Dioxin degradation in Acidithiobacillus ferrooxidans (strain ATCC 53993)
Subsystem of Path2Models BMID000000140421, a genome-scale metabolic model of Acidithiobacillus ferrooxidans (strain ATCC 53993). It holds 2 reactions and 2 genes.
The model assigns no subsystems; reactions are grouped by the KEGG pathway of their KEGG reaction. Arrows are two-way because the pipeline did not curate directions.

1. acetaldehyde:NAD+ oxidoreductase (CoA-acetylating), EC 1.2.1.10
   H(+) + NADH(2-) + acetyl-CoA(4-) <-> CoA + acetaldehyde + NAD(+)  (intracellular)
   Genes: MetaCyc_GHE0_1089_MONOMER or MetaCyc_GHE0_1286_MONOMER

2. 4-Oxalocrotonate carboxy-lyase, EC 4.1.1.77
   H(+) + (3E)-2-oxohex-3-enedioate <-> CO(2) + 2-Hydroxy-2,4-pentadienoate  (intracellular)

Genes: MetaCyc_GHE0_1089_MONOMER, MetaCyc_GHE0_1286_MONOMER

==============================

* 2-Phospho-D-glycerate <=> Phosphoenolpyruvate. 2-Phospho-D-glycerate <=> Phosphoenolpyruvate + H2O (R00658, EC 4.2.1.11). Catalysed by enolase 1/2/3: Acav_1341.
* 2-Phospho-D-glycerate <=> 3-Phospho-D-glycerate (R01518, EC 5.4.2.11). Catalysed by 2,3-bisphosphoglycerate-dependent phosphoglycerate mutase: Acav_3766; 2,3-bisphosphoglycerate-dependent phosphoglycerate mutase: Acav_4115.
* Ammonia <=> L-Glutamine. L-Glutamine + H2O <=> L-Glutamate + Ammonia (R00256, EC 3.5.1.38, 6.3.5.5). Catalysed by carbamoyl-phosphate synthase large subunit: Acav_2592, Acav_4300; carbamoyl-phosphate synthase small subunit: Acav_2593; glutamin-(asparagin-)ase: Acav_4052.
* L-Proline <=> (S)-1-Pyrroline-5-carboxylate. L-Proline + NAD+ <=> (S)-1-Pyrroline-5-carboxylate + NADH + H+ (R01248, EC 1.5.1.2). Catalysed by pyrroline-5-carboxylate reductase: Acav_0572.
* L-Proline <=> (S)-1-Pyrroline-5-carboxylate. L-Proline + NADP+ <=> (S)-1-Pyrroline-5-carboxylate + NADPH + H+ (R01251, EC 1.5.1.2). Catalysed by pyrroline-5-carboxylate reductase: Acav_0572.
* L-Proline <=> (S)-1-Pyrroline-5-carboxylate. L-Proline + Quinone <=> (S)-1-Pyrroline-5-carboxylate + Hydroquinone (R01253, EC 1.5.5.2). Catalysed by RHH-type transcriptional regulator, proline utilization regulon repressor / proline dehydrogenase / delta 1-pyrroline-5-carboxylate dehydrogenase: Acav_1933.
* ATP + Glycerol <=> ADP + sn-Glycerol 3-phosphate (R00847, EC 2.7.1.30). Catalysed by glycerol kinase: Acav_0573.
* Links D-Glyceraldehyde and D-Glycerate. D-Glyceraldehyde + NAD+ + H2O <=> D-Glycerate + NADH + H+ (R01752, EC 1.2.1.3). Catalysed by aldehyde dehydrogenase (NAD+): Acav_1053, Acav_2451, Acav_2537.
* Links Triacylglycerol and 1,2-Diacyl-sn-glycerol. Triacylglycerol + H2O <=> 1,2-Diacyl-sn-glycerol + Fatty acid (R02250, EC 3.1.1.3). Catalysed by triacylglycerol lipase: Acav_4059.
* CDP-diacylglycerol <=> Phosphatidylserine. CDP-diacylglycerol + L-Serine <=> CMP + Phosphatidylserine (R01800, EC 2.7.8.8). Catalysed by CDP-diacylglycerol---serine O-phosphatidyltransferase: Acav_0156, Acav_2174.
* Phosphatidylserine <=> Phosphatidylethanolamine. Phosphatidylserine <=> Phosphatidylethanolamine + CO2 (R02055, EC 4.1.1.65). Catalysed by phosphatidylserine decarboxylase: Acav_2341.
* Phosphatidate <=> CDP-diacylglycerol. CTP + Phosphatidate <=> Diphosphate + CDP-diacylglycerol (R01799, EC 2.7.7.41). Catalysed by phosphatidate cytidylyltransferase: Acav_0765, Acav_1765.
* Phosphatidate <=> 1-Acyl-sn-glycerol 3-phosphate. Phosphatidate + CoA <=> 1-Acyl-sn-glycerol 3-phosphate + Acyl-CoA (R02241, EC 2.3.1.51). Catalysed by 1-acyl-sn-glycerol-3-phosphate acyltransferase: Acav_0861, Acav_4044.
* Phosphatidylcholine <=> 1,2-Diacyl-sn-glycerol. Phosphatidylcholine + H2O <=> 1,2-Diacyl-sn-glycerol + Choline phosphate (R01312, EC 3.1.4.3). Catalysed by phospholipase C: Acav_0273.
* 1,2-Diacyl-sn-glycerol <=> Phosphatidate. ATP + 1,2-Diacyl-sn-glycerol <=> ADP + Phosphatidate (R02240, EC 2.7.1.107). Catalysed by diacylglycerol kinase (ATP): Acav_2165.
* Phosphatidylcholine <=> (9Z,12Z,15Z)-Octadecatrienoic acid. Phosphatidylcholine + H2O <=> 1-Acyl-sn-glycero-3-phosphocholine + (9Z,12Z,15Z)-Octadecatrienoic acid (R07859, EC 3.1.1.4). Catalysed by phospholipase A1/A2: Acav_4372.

==============================

Lines with "dehydrogenase" in the records: how many are there? Give only the number.

## FINISHED EXERCISE
2